Among the surprisingly regarded are the University of Louisville Cardinals, sitting at #17, eleven spots ahead of arch rival. That is also a loftier ranking than #19 Marquette or #20 Indiana, both of whom defeated the Cards, and a lower spot than #10 Michigan State, which fell to the Cardinals.

Mine’s not to reason why, etc, etc. It’s a good thing for Louisville and its legion of fans, many of whom are scurrying to jump back on board.

It probably has to do with strength of schedule, I suppose, that W over Sparty and close encounters with other Top 20 squads.

Whatever.

The Cards have vaulted to #37 in Ken Pomeroy’s highly respected computer rankings.
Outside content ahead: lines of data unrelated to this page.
- 1943.62 NoduleIId_WATER [C] + 37.2491 NoduleIId_Charged-ARG-tRNAs [C] + 82.1422 NoduleIId_Charged-ASN-tRNAs [C] + 33.193 NoduleIId_Charged-CYS-tRNAs [C] + 72.0305 NoduleIId_Charged-GLN-tRNAs [C] + 72.0423 NoduleIId_Charged-GLT-tRNAs [C] + 182.367 NoduleIId_Charged-GLY-tRNAs [C] + 36.0024 NoduleIId_Charged-HIS-tRNAs [C] + 5.837 NoduleIId_Charged-ILE-tRNAs [C] + 146.006 NoduleIId_Charged-ALA-tRNAs [C] + 82.1564 NoduleIId_Charged-ASP-tRNAs [C] + 58.0565 NoduleIId_Charged-LEU-tRNAs [C] + 80.3878 NoduleIId_Charged-LYS-tRNAs [C] + 26.9522 NoduleIId_Charged-MET-tRNAs [C] + 63.3173 NoduleIId_Charged-PHE-tRNAs [C] + 43.8032 NoduleIId_Charged-PRO-tRNAs [C] + 76.7522 NoduleIId_Charged-SER-tRNAs [C] + 82.3522 NoduleIId_Charged-THR-tRNAs [C] + 54.0601 NoduleIId_Charged-TRP-tRNAs [C] + 64.1407 NoduleIId_Charged-TYR-tRNAs [C] + 49.482 NoduleIId_Charged-VAL-tRNAs [C] + 3.6869 NoduleIId_ATP [C] + 26.0861 NoduleIId_OLEATE-CPD [C] + 1099.11 NoduleIId_WATER [G] + 22.4685 NoduleIId_MAL [C] + 3.6869 NoduleIId_CTP [C] + 117.336 NoduleIId_GLT [C] + 3.6869 NoduleIId_GTP [C] + 4.4756 NoduleIId_L-ASPARTATE [C] + 91.091 NoduleIId_LINOLEIC_ACID [C] + 62.4007 NoduleIId_LINOLENIC_ACID [C] + 31.1177 NoduleIId_PALMITATE [C] + 14.9201 NoduleIId_STEARIC_ACID [C] + 3.6869 NoduleIId_UTP [C] + 12.6532 NoduleIId_CIT [C] + 14.24 NoduleIId_SUC [C] + 28.7805 NoduleIId_MYO-INOSITOL [C] + 61.5286 NoduleIId_GLC [C] + 109.783 NoduleIId_SUCROSE [C] + 17.609 NoduleIId_GLY [C] + 158.119 NoduleIId_UDP-L-ARABINOSE [C] + 12.7038 NoduleIId_SER [C] + 72.5143 NoduleIId_ASN [C] + 3.6657 NoduleIId_ILE [C] + 12.65 NoduleIId_VAL [C] + 9.1914 NoduleIId_DATP [C] + 5.6334 NoduleIId_DCTP [C] + 5.6334 NoduleIId_DGTP [C] + 9.1914 NoduleIId_TTP [C] + 76.1983 NoduleIId_BETA-D-FRUCTOSE [C] + 10.5318 NoduleIId_PHE [C] + 3.9522 NoduleIId_PRO [C] + 33.8528 NoduleIId_COUMARYL-ALCOHOL [C] + 46.4762 NoduleIId_SINAPYL-ALCOHOL [C] + 358.382 NoduleIId_CONIFERYL-ALCOHOL [C] + 27.7522 NoduleIId_CPD-8046 [C] + 22.7167 NoduleIId_UDP-L-RHAMNOSE [C] + 77.7427 NoduleIId_GDP-L-GALACTOSE [C] + 7.8481 NoduleIId_5-OXOPROLINE [C] + 6.2717 NoduleIId_THR [C] + 292.317 NoduleIId_UDP-D-GALACTURONATE [C] + 30.2059 NoduleIId_GUANOSINE_DIPHOSPHATE_FUCOSE [G] + 250.52 NoduleIId_GDP-MANNOSE [G] + 1509.3 NoduleIId_CELLULOSE [G] + 818.384 NoduleIId_UDP-D-XYLOSE [G] + 2.4177 NoduleIId_CHLOROPHYLL-B [H] + 4.3721 NoduleIId_CHLOROPHYLL-A [H] + 0.76288 NoduleIId_CPD1F-114 [H] → 1059.3 NoduleIId_PROTON [C] + 37.2491 NoduleIId_ARG-tRNAs [C] + 82.1422 NoduleIId_ASN-tRNAs [C] + 33.193 NoduleIId_CYS-tRNAs [C] + 72.0305 NoduleIId_GLN-tRNAs [C] + 72.0423 NoduleIId_GLT-tRNAs [C] + 182.367 NoduleIId_GLY-tRNAs [C] + 36.0024 NoduleIId_HIS-tRNAs [C] + 5.837 NoduleIId_ILE-tRNAs [C] + 146.006 NoduleIId_ALA-tRNAs [C] + 82.1564 NoduleIId_ASP-tRNAs [C] + 58.0565 NoduleIId_LEU-tRNAs [C] + 80.3878 NoduleIId_LYS-tRNAs [C] + 26.9522 NoduleIId_MET-tRNAs [C] + 63.3173 NoduleIId_PHE-tRNAs [C] + 43.8032 NoduleIId_PRO-tRNAs [C] + 76.7522 NoduleIId_SER-tRNAs [C] + 82.3522 NoduleIId_THR-tRNAs [C] + 54.0601 NoduleIId_TRP-tRNAs [C] + 64.1407 NoduleIId_TYR-tRNAs [C] + 49.482 NoduleIId_VAL-tRNAs [C] + 44.3967 NoduleIId_PPI [C] + 473.153 NoduleIId_UDP [C] + 77.7427 NoduleIId_GDP [C] + 1099.11 NoduleIId_PROTON [G] + 280.726 NoduleIId_GDP [G] + 818.384 NoduleIId_UDP [G]. BiomassWithOutStarch, no gene assigned.
- NoduleIId_WATER + NoduleIId_PPI → NoduleIId_PROTON + 2 NoduleIId_Pi in the C. inorganic diphosphatase, encoded by NoduleIId_MtrunA17Chr2g0280151 or NoduleIId_MtrunA17Chr1g0182331 or NoduleIId_MtrunA17Chr5g0404551 or NoduleIId_MtrunA17Chr4g0064741 or NoduleIId_MtrunA17Chr7g0276441.
- NoduleIId_PROTON [H] + NoduleIId_GLYCERATE [H] ⇌ NoduleIId_PROTON [C] + NoduleIId_GLYCERATE [C]. THC GLYCERATE, no gene assigned.
- NoduleIId_PROTON [compartment X] + NoduleIId_GLYCERATE [compartment X] ⇌ NoduleIId_PROTON [C] + NoduleIId_GLYCERATE [C]. TXC GLYCERATE, no gene assigned.
- NoduleIId_ATP + NoduleIId_GLYCERATE → NoduleIId_PROTON + NoduleIId_ADP + NoduleIId_2-PG in the C. glycerate 2-kinase, encoded by NoduleIId_MtrunA17Chr2g0327141 or NoduleIId_MtrunA17Chr1g0177201 or NoduleIId_MtrunA17Chr4g0018911.
- 4 NoduleIId_PROTON [H] + NoduleIId_GTP [H] ⇌ 4 NoduleIId_PROTON [C] + NoduleIId_GTP [C]. THC GTP, no gene assigned.
- NoduleIId_WATER + NoduleIId_GTP → NoduleIId_PROTON + NoduleIId_Pi + NoduleIId_GDP in the C. heterotrimeric G-protein GTPase, encoded by NoduleIId_MtrunA17Chr6g0452711 or NoduleIId_MtrunA17Chr7g0265641 or NoduleIId_MtrunA17Chr1g0202821 or NoduleIId_MtrunA17Chr8g0340021.
- NoduleIId_PROTON [H] + NoduleIId_L-ASPARTATE [H] ⇌ NoduleIId_PROTON [C] + NoduleIId_L-ASPARTATE [C]. THC L-ASPARTATE, no gene assigned.
- NoduleIId_PROTON [M] + NoduleIId_L-ASPARTATE [M] ⇌ NoduleIId_PROTON [C] + NoduleIId_L-ASPARTATE [C]. TMC L-ASPARTATE, no gene assigned.
- NoduleIId_PROTON [compartment X] + NoduleIId_L-ASPARTATE [compartment X] ⇌ NoduleIId_PROTON [C] + NoduleIId_L-ASPARTATE [C]. TXC L-ASPARTATE, no gene assigned.
- 0.25 NoduleIId_ATP [C] + NoduleIId_L-ASPARTATE [C] → 0.25 NoduleIId_PROTON [C] + 0.25 NoduleIId_Pi [C] + 0.25 NoduleIId_ADP [C] + BacteroidIId_cpd00041 [extracellular space]. EXCT for MNXM42, no gene assigned.
- 2 BacteroidIId_cpd00067 [compartment p] + BacteroidIId_cpd00041 [extracellular space] → 2 BacteroidIId_cpd00067 [cytosol] + BacteroidIId_cpd00041 [cytosol]. L-aspartate transport via proton symport, encoded by BacteroidIId_smb20611.
- BacteroidIId_cpd00002 + BacteroidIId_cpd00041 + BacteroidIId_cpd11909 → BacteroidIId_cpd00012 + BacteroidIId_cpd00018 + BacteroidIId_cpd12226 in the cytosol. L-Aspartyl-tRNA(Asp) synthetase, encoded by BacteroidIId_smc01756.
- BacteroidIId_cpd00002 + BacteroidIId_cpd00041 + BacteroidIId_cpd11908 → BacteroidIId_cpd00012 + BacteroidIId_cpd00018 + BacteroidIId_cpd12829 in the cytosol. L-Aspartyl-tRNA(Asn) synthetase, encoded by BacteroidIId_smc01756.
- BacteroidIId_cpd00002 + BacteroidIId_cpd00041 + BacteroidIId_cpd02893 → 2 BacteroidIId_cpd00067 + BacteroidIId_cpd00009 + BacteroidIId_cpd00008 + BacteroidIId_cpd02921 in the cytosol. Phosphoribosylaminoimidazolesuccinocarboxamide synthase, encoded by BacteroidIId_smc00495.
CA1 (SystemsBioinformatics/pub-data): Phosphate and sulfur
Organism: Pseudomonas putida KT2440
7 reactions and 1 gene.
The model file names no subsystems; reactions are grouped by the subsystem or pathway that their identifiers have in BiGG, VMH, KEGG or MetaCyc.

1. FMN dependent monooxygenase  ethanesulfonate
   O2 + Ethanesulfonate + Flavin mononucleotide reduced => H2O + H+ + Sulfite + Acetaldehyde + FMN  (cytosol)
   Genes: PP_3219

2. FmnRD dependent monooxygenase  methanesulfonate
   O2 + Flavin mononucleotide reduced + Methanesulfonate => H2O + H+ + Formaldehyde + Sulfite + FMN  (cytosol)
   Genes: PP_3219

3. FMN dependent monooxygenase  butanesulfonate
   O2 + Butanesulfonate + Flavin mononucleotide reduced => H2O + H+ + Sulfite + FMN + Butanal  (cytosol)
   Genes: PP_3219

4. FMN dependent monooxygenase  hexanesulfonate
   O2 + Flavin mononucleotide reduced + Hexanesulfonate => H2O + H+ + Sulfite + FMN + Hexanal  (cytosol)
   Genes: PP_3219

5. FMN dependent monooxygenase  taurine
   O2 + Flavin mononucleotide reduced + Taurine => H2O + H+ + Sulfite + FMN + Aminoacetaldehyde  (cytosol)
   Genes: PP_3219

6. FMN dependent monooxygenase  sulfoacetate
   O2 + Flavin mononucleotide reduced + Sulfoacetate => H2O + H+ + Sulfite + FMN + Glyoxylate  (cytosol)
   Genes: PP_3219

7. FMN dependent monooxygenase  isethionate
   O2 + Flavin mononucleotide reduced + Isethionate => H2O + H+ + Sulfite + FMN + Glycolaldehyde  (cytosol)
   Genes: PP_3219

All of which is to say that, if U of L holds serve -- far from a given with the Cats and ACC grind coming up -- the Cards should be dancin’ come March.

Who was it that said it would never happen?

Oh yeah, me.

* * * * *

The following vent is about Rick Pitino. If you’re tired of hearing me carry on about the former U of L coach, or upset that I didn’t keep my vow never to broach the subject here again, save yourself the heartache, don’t read this.

So there I was, grabbing a quick bite to eat while holiday grocery shopping at the Whole Foods.

Frankly though, I didn’t have much of an appetite, so worried have I been about the long term unemployment of U of L’s most recent non-interim basketball coach.

Then, as I shall make clear in a bit, Rick Pitino’s best scenario came clear.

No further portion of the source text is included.